(Stored data)
★ ★ ★

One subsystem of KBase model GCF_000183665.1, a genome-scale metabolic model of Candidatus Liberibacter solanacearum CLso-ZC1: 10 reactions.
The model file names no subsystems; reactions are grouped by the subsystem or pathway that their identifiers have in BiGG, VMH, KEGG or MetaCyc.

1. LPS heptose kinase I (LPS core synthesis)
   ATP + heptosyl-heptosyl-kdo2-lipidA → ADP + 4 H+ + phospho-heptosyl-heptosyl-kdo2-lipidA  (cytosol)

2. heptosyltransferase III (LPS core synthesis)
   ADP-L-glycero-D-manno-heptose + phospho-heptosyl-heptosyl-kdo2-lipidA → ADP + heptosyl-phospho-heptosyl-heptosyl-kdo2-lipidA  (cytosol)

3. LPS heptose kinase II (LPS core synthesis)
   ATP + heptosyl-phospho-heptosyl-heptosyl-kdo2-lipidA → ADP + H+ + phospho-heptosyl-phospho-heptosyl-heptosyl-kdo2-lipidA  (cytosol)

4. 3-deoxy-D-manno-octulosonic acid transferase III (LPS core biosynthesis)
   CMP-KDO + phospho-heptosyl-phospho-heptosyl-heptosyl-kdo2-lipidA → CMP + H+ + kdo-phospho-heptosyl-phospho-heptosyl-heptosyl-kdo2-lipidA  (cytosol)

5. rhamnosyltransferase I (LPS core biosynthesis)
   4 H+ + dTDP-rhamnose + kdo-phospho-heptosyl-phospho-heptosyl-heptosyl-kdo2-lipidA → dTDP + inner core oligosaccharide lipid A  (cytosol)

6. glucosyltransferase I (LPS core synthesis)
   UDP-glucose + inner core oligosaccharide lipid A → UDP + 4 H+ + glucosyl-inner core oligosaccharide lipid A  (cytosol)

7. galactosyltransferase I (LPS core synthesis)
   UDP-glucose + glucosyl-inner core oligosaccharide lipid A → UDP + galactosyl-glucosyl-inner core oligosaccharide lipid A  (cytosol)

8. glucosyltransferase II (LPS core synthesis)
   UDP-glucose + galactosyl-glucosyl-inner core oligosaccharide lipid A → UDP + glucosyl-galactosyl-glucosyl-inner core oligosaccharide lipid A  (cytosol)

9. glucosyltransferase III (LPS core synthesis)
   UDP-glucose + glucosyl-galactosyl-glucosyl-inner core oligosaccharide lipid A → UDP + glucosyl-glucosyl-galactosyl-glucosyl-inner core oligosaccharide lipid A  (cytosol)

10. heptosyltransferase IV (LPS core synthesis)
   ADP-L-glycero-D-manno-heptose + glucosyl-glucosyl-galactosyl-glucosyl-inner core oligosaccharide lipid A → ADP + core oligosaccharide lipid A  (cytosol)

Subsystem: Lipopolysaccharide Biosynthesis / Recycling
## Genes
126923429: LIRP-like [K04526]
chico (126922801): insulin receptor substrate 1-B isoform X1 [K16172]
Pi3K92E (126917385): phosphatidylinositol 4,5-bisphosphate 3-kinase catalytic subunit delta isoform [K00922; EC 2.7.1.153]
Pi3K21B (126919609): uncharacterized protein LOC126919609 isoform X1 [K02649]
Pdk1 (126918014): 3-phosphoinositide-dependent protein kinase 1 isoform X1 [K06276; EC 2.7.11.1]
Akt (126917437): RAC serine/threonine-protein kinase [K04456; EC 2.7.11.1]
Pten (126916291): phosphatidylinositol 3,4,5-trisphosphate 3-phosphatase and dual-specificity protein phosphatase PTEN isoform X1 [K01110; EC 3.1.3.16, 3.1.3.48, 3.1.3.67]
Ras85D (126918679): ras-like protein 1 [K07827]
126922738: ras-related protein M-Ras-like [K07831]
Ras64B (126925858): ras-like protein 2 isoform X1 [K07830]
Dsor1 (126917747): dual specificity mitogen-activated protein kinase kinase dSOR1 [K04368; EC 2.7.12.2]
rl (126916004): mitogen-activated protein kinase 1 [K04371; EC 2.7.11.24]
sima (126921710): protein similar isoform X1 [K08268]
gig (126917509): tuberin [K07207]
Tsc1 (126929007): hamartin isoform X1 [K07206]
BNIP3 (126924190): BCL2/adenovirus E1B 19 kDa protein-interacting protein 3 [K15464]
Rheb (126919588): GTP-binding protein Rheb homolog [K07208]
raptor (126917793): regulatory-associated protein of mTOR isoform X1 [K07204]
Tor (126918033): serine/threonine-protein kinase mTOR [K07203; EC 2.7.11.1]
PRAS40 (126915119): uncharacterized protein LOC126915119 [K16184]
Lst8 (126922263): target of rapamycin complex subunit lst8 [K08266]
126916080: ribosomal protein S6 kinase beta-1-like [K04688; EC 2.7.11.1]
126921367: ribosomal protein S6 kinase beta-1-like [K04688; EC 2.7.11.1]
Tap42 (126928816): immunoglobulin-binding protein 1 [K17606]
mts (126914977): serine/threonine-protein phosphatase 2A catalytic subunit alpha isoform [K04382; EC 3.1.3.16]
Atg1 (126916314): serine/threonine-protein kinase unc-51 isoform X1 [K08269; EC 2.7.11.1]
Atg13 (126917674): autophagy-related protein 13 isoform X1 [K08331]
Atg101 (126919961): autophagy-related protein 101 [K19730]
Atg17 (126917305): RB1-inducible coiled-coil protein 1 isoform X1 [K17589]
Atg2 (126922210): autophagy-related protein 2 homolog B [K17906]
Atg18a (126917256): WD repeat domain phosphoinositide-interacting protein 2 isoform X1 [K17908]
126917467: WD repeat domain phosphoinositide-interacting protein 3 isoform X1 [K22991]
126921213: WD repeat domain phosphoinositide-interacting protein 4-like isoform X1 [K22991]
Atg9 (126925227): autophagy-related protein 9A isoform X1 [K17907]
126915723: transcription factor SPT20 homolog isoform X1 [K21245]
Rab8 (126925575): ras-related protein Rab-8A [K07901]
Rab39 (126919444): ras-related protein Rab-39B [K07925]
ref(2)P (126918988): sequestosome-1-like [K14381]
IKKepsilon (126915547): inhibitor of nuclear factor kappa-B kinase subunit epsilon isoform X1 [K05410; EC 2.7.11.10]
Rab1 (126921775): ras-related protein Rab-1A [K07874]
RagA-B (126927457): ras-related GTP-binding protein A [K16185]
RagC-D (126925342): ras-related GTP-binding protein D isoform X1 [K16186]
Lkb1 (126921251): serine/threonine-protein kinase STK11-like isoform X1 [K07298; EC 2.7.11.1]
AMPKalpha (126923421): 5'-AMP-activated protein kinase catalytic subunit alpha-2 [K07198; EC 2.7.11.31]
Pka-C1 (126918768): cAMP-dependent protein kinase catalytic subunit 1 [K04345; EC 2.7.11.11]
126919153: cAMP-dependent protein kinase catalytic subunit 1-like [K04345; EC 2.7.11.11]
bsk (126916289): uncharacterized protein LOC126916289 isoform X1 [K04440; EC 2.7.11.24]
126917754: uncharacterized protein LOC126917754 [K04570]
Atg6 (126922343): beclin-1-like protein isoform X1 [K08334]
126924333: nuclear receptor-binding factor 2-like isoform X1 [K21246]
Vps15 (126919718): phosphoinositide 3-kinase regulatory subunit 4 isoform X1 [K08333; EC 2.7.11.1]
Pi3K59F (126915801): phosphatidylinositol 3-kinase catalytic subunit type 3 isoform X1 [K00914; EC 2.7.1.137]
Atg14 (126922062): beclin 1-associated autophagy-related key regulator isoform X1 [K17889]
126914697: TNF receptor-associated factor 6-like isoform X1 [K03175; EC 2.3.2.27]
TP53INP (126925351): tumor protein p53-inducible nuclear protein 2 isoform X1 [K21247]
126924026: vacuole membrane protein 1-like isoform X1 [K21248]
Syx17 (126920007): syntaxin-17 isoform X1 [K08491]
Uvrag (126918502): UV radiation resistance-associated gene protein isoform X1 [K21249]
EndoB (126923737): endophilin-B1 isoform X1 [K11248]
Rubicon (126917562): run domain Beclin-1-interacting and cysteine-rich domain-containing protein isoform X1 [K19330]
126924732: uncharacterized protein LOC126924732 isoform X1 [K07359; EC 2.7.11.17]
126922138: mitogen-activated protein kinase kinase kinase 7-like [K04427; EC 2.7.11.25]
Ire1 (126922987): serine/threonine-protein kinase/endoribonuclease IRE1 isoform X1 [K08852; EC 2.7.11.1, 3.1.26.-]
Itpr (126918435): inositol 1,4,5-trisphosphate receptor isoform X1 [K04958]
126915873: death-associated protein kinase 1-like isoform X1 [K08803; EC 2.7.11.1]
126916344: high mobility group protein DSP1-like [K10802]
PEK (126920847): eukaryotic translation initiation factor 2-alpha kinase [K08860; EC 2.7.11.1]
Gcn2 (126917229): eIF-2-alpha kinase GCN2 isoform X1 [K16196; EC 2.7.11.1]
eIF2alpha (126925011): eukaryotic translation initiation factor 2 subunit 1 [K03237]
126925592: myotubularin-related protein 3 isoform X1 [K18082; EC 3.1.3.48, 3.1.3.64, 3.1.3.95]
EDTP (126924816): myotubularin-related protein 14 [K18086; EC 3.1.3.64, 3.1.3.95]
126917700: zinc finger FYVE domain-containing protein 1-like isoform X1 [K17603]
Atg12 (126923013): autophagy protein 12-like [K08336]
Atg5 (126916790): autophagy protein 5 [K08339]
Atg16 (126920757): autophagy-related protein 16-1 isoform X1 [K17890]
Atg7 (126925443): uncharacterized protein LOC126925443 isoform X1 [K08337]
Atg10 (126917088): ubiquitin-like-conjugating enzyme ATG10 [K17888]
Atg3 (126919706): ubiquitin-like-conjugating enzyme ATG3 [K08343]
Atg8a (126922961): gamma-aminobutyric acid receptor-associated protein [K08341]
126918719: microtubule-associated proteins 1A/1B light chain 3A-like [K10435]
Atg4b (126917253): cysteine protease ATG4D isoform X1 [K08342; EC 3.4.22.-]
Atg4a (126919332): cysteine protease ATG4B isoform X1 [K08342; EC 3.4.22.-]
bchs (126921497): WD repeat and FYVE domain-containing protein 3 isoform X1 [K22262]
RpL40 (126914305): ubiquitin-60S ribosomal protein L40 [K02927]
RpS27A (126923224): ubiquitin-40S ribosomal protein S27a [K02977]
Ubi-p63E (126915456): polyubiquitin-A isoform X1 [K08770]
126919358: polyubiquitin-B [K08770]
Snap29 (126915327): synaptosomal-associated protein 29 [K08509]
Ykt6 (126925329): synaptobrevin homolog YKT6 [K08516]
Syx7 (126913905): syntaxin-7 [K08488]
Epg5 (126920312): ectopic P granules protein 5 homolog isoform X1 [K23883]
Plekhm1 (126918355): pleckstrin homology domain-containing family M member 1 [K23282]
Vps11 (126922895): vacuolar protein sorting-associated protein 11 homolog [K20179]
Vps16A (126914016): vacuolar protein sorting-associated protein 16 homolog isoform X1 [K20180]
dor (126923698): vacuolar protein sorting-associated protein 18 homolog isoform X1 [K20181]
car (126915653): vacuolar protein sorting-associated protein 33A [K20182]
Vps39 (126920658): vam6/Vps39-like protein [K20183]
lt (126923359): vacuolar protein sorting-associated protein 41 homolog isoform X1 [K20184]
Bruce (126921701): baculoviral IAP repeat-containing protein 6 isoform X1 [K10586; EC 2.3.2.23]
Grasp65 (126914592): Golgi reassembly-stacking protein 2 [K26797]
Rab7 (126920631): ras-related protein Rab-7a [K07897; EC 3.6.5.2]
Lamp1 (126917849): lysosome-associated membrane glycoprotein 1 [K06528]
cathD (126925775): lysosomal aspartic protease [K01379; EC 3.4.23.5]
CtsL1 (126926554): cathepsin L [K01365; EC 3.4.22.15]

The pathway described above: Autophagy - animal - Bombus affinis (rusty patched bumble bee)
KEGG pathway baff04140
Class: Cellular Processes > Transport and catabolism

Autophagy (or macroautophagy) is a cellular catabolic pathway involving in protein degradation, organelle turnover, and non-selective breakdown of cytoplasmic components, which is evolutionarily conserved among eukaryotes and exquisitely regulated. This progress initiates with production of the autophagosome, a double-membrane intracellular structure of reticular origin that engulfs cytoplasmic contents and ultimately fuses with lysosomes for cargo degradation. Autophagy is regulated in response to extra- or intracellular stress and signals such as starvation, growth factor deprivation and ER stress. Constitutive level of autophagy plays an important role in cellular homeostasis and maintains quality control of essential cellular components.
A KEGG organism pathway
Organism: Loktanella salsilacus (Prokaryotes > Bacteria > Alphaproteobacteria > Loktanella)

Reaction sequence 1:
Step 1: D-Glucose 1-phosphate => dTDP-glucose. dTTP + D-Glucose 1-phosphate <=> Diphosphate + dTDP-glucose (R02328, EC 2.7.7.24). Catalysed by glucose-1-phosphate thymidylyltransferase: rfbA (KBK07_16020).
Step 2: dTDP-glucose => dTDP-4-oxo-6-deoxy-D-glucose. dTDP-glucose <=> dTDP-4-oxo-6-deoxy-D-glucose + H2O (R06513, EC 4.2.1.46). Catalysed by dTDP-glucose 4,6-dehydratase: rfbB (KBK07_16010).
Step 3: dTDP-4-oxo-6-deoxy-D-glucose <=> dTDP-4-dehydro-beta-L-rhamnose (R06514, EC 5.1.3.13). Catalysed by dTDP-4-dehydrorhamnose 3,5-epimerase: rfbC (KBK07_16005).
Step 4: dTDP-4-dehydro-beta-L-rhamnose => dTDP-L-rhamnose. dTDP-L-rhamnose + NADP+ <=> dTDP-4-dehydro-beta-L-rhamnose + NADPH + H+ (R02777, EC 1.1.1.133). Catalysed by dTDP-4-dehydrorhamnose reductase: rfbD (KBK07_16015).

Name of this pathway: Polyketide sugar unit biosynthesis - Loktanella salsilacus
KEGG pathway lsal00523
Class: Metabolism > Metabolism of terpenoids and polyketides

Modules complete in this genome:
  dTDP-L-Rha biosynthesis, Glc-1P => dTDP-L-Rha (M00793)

★ ★ ★

PROBLEM DETAILS:
Restate word for word the entries above, starting at the line with "Atg5 (126916790): autophagy" and ending at the line with "RpS27A (126923224): ubiquitin-40S", inclusive, and no others.

ANSWER AREA:
Atg5 (126916790): autophagy protein 5 [K08339]
Atg16 (126920757): autophagy-related protein 16-1 isoform X1 [K17890]
Atg7 (126925443): uncharacterized protein LOC126925443 isoform X1 [K08337]
Atg10 (126917088): ubiquitin-like-conjugating enzyme ATG10 [K17888]
Atg3 (126919706): ubiquitin-like-conjugating enzyme ATG3 [K08343]
Atg8a (126922961): gamma-aminobutyric acid receptor-associated protein [K08341]
126918719: microtubule-associated proteins 1A/1B light chain 3A-like [K10435]
Atg4b (126917253): cysteine protease ATG4D isoform X1 [K08342; EC 3.4.22.-]
Atg4a (126919332): cysteine protease ATG4B isoform X1 [K08342; EC 3.4.22.-]
bchs (126921497): WD repeat and FYVE domain-containing protein 3 isoform X1 [K22262]
RpL40 (126914305): ubiquitin-60S ribosomal protein L40 [K02927]
RpS27A (126923224): ubiquitin-40S ribosomal protein S27a [K02977]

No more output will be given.